Porque provindos dos mais diversos pontos e origens, ou fossem os
paulistas de Domingos Sertão, ou os baianos de Garcia d’Ávila,
ou os pernambucanos de Francisco Caldas, com os seus pequenos
exércitos de tabajaras aliados, ou mesmo os portugueses de Manuel
Nunes Viana, que dali partiu da sua fazenda do Escuro, em
Carinhanha, para comandar os emboabas no Rio das Mortes, os
forasteiros, ao atingirem o âmago daquele sertão, raro voltavam.

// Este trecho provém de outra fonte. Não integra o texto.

Farinelli, M.P.; Fry, D.W.; Richardson, K.E. Isolation, purification, and partial characterization of formate dehydrogenase from soybean seed (1983), Plant Physiol., 73, 858-859.
Organisms: Glycine soja
Protein: var Beeson
Reaction and mechanism: formate + NAD+ = CO2 + NADH + H+ (ordered mechanism)
Substrates and products: formate + NAD+ -> CO2 + NADH + H+
Cofactors: NAD+
KM: 0.0057 mM for NAD+; 0.6 mM for formate
Specific activity: 1.395 µmol/min/mg
Subunits: dimer (2 * 47000, SDS-PAGE)
Molecular weight: 47000 Da (2 * 47000, SDS-PAGE)
pH optimum: 6
pH range: 5-6 (no activity at pH 5.0 or lower, pH 6.0: optimum)
Thermal stability: 50 °C (10 min, stable); 60 °C (10 min, 88% loss of activity)
Storage: 4°C, 50 mM phosphate buffer, pH 7.5, 1 mM EDTA, 2 mM 2-mercaptoethanol, 9 months, enzyme retains 90 to 98% of its activity

Ohyama, T.; Yamazaki, I. Purification and some properties of formate dehydrogenase (1974), J. Biochem., 75, 1257-1263.
Organisms: Pisum sativum
Substrates and products: formate + NAD+ -> CO2 + NADH + H+
Cofactors: NAD+
Inhibitors (-): Dithionitrobenzoate; iodoacetamide (weak); iodoacetic acid (weak); NEM; PCMB
Specific activity: 3.68 µmol/min/mg
Source tissue: seed
Molecular weight: 70000 Da (gel filtration); 72000 Da (equilibrium sedimentation)
pH optimum: 5.7-6.5

Kanamori, T.; Suzuki, Y. Formate dehydrogenase from the pea seedling (1968), Enzymologia, 35, 185-197.
Organisms: Pisum sativum
Substrates and products: formate + NAD+ -> CO2 + NADH + H+
Cofactors: NAD+
Inhibitors (-): 1,10-phenanthroline; AgNO3 (1 mM; 80% inhibition); Cd2+ (1 mM CdSO4, 39% inhibition); CN-; Cu2+ (1 mM CuCl2, 81% inhibition); cycloserine (weak); Ferron; hydrazine; Isonicotinyl hydrazide (weak); N3-; Na2S; Na2SO3; NaHSO3; p-chloromercuriphenylsulfonic acid; phenylmercuric acetate; SCN-; Semicarbazide; Zincon; Zn2+ (1 mM 63% inhibition)
Source tissue: seed

Peacock, D.; Boulter, D. Kinetic studies of formate dehydrogenase (1970), Biochem. J., 120, 763-769.
Organisms: Vigna radiata var. radiata
Substrates and products: formate + NAD+ -> CO2 + NADH + H+
Cofactors: NAD+
Inhibitors (-): ADPribose; HCO3-; NADH; NO3-

Kato, N.; Kano, M.; Tani, Y.; Ogata, K. Purification and characterization of formate dehydrogenase in a methanol-utilizing yeast, Kloeckera sp. No. 2201 (1974), Agric. Biol. Chem., 38, 111-116.
Organisms: Kloeckera sp., Kloeckera sp. 2201
Protein: No. 2201 [Kloeckera sp., Kloeckera sp. 2201]
Natural substrates and products: formate + NAD+ -> CO2 + NADH + H+ (last step of methanol oxidation system) [Kloeckera sp., Kloeckera sp. 2201]
Substrates and products: formate + NAD+ -> CO2 + NADH + H+ [Kloeckera sp., Kloeckera sp. 2201]
Cofactors: NAD+ [Kloeckera sp.]
Inhibitors (-): CN- [Kloeckera sp.]; Cu2+ [Kloeckera sp.]; Hg2+ [Kloeckera sp.]; N3- [Kloeckera sp.]; Pb2+ [Kloeckera sp.]; PCMB [Kloeckera sp.]
KM: 0.1 mM for NAD+ [Kloeckera sp.]; 22 mM for formate [Kloeckera sp.]
Specific activity: 0.143 µmol/min/mg [Kloeckera sp.]
pH optimum: 8 [Kloeckera sp.]
pH range: 5-10 (pH 5.0: about 50% of maximal activity, pH 10.0: about 65% of maximal activity) [Kloeckera sp.]
Temperature optimum: 50 °C [Kloeckera sp.]
Temperature range: 30-60 °C (30°C: about 40% of maximal activity, 60°C: about 80% of maximal activity) [Kloeckera sp.]
Thermal stability: 50 °C (10 min, stable) [Kloeckera sp.]; 58 °C (10 min, 60% loss of activity) [Kloeckera sp.]

Tishkov, V.I.; Matorin, A.D.; Rojkova, A.M.; Fedorchuk, V.V.; Savitsky, P.A.; Dementieva, L.A.; Lamzin, V.S.; Mezentzev, A.V.; Popov, V.O. Site-directed mutagenesis of the formate dehydrogenase active center: role of the His332-Gln313 pair in enzyme catalysis (1996), FEBS Lett., 390, 104-108.
Organisms: Pseudomonas sp.
Substrates and products: formate + NAD+ -> CO2 + NADH + H+
Cofactors: NAD+
Inhibitors (-): N3-
KM: 0.07 mM for NAD+ (wild-type enzyme and mutant enzyme Q313E); 4 mM for formate (mutant enzyme Q313E); 7 mM for formate (wild-type enzyme)
Variants: H332F (complete loss of activity. The mutant is still able to bind coenzyme, but not substrate or analogues); Q313E (mutation shifts the pK of the group controlling formate binding from less than 5.5 in wild-type enzyme to 7.6)

Labrou, N.E.; Rigden, D.J.; Clonis, Y.D. Characterization of the NAD+ binding site of Candida boidinii formate dehydrogenase by affinity labelling and site-directed mutagenesis (2000), Eur. J. Biochem., 267, 6657-6664.
Organisms: [Candida] boidinii
Substrates and products: formate + NAD+ -> CO2 + NADH + H+
Cofactors: NAD+
Inhibitors (-): oxidized ADP (inactivates by specific reaction at the nucleotide binding site, with negative cooperativity between subunits accounting for appearance of two phases of inactivation, protection by NAD+, NADH and ADP)
Variants: K360A (unchanged turnover number and Km-values for formate, but shows reduced affinity for NAD+)

Duarte, R.O.; Reis, A.R.; Girio, F.; Moura, I.; Moura, J.J.G.; Collaco, T.A. The formate dehydrogenase isolated from the aerobe Methylobacterium sp. RXM is a molybdenum-containing protein (1997), Biochem. Biophys. Res. Commun., 230, 30-34.
Organisms: Methylobacterium sp., Methylobacterium sp. RXM
Protein: RXM [Methylobacterium sp., Methylobacterium sp. RXM]
Substrates and products: formate + NAD+ -> CO2 + NADH + H+ [Methylobacterium sp., Methylobacterium sp. RXM]
Cofactors: NAD+ [Methylobacterium sp.]
Metals and ions: Fe (two distinct [Fe-S] centres) [Methylobacterium sp.]
Inhibitors (-): Cu2+ [Methylobacterium sp.]; imidazole [Methylobacterium sp.]; N3- (0.1 mM) [Methylobacterium sp.]; PCMB [Methylobacterium sp.]; Zn2+ [Methylobacterium sp.]
KM: 4.7 mM for formate [Methylobacterium sp.]
Specific activity: 1.8 µmol/min/mg [Methylobacterium sp.]
Subunits: tetramer (4 * 75000, SDS-PAGE) [Methylobacterium sp.]
Molecular weight: 75000 Da (4 * 75000, SDS-PAGE) [Methylobacterium sp.]
pH optimum: 7.5 [Methylobacterium sp.]
pH stability: 6.5-10 (10 min, stable) [Methylobacterium sp.]
Thermal stability: 35 °C (10 min, stable) [Methylobacterium sp.]; 65 °C (10 min, complete inactivation) [Methylobacterium sp.]
Oxidation stability: unstable under oxygen [Methylobacterium sp.]
Purification: partial [Methylobacterium sp.]

Tishkov, V.I.; Galkin, A.G.; Marchenko, G.N.; Egorova, O.A.; Sheluho, D.V.; Kulakova, L.B.; Dementieva, L.A.; Egorov, A.M. Catalytic properties and stability of a Pseudomonas sp.101 formate dehydrogenase mutants containing Cys-255-Ser and Cys-255-Met replacements (1993), Biochem. Biophys. Res. Commun., 192, 976-981.
Organisms: Pseudomonas sp.
Substrates and products: formate + NAD+ -> CO2 + NADH + H+
Cofactors: NAD+
KM: 0.1 mM for NAD+ (wild-type enzyme); 0.3 mM for NAD+ (mutant enzyme C255S); 0.6 mM for NAD+ (mutant enzyme C255M); 7.5 mM for formate (wild-type enzyme and mutant enzyme C255S); 20 mM for formate (mutant enzyme C255M)
Variants: C255M (high resistance to inactivation by Hg2+, increase of enzyme stability at 25°C, decrease of thermostability above 45°C. Native enzyme preserves more than 80% of initial activity after 2 h in 7 M urea. The mutant enzyme is completely inactive); C255S (high resistance to inactivation by Hg2+, increase of enzyme stability at 25°C, decrease of thermostability above 45°C. Native enzyme preserves more than 80% of initial activity after 2 h in 7 M urea. The mutant enzyme is completely inactive)
Cloning: wild-type enzyme and mutant enzymes C255S and C255M, expression in Escherichia coli

Gul-Karaguler, N.; Sessions, R.B.; Clarke, A.R.; Holbrook, J.J. A single mutation in the NAD-specific formate dehydrogenase from Candida methylica allows the enzyme to use NADP (2001), Biotechnol. Lett., 23, 283-287.
Organisms: [Candida] methylica
Natural substrates and products: formate + NAD+ -> CO2 + NADH + H+
Substrates and products: formate + NADP+ -> CO2 + NADPH (no reaction is catalyzed with wild-type enzyme, activity is detected with mutant enzyme D195S. The ratio of the catalytic efficiencies for NAD+ versus NADP+ for the mutant protein is 40:1 in favor of NAD+)
Cofactors: NAD+; NADP+ (no reaction is catalyzed with wild-type enzyme, activity is detected with mutant enzyme D195S. The ratio of the catalytic efficiencies for NAD+ versus NADP+ for the mutant protein is 40:1 in favor of NAD+)
KM: 4.7 mM for NAD+ (mutant enzyme D195S); 4.7 mM for NAD+ (pH 8.0, 20°C, mutant enzyme D195S); 5.5 mM for NAD+ (wild-type enzyme); 5.5 mM for NAD+ (pH 8.0, 20°C, wild-type enzyme)
kcat: 1.4 s-1 for NAD+ (wild-type enzyme); 1.4 s-1 for NAD+ (pH 8.0, 20°C, wild-type enzyme); 1.6 s-1 for NAD+ (mutant enzyme S195S); 1.6 s-1 for NAD+ (pH 8.0, 20°C, mutant enzyme D195S)
Variants: D195S (mutant enzyme also can use NADP+ as coenzyme); D195S (mutant enzyme shows similar catalytic constant to wild-type in the reaction with NAD+. In contrast with wild-type, the reaction of NADP+ catalyzed by the mutant is clearly discernible)
Purification: mutant enzyme D195S
Names used: NAD-specific formate dehydrogenase
RAB12 (RAB12, member RAS oncogene family)
Signalling relations curated in SPIKE. Organism: Homo sapiens.

- Member of: Rab GTPases (family)
Compound: Nosiheptide
KEGG compound C12053

Properties
- Formula: C51H43N13O12S6
- Exact mass: 1221.1478
- Mol weight: 1222.357

Comment
- Same as: D02392

Cross-references
- CAS: 56377-79-8
- PubChem: 14208
- ChEBI: 29657
- KNApSAcK: C00000752
- NIKKAJI: J201.472F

A terra, do mesmo passo exuberante e acessível, compensava-lhes a
miragem desfeita das minas cobiçadas. A sua estrutura geológica
original criando conformações topográficas em que as serranias,
últimos esporões e contrafortes da cordilheira marítima, têm a
atenuante dos tabuleiros vastos; a sua flora complexa e variável, em
que se entrelaçam florestas sem a vastidão e o trançado impenetrável
das do litoral, com o “mimoso” das planuras e o “agreste” das
chapadas desafogadas, todas, salteadamente, nos vastos claros das
caatingas; a sua conformação hidrográfica especial de afluentes que
se ajustam, quase simétricos, para o ocidente e o oriente
ligando-a, de um lado à costa, de outro, ao centro dos planaltos —
foram laços preciosos para a fusão desses elementos esparsos,
atraindo-os, entrelaçando-os. E o regime pastoril ali se esboçou
como uma sugestão dominadora dos gerais. Nem faltava para isto,
sobre a rara fecundidade do solo recamado de pastagens naturais, um
elemento essencial, o sal, gratuito, nas baixadas salobras dos
“barreiros”.
Constitui-se, desta maneira favorecida, a extensa zona de criação
de gado que já no alvorecer do século XVIII ia das raias
setentrionais de Minas a Goiás, ao Piauí, aos extremos do
Maranhão e Ceará pelo ocidente e norte, e às serranias das lavras
baianas, a leste. Povoara-se e crescera autônoma e forte, mas
obscura, desadorada dos cronistas do tempo, de todo esquecida não já
pela metrópole longínqua senão pelos próprios governadores e
vice-reis. Não produzia impostos ou rendas que interessavam o
egoísmo da coroa. Refletia, entretanto, contraposta à turbulência
do litoral e às aventuras das minas, “o quase único aspecto
tranqüilo da nossa cultura”. À parte os raros contingentes de
povoadores pernambucanos e baianos, a maioria dos criadores opulentos,
que ali se formaram, vinha do Sul, constituída pela mesma gente
entusiasta e enérgica das bandeiras.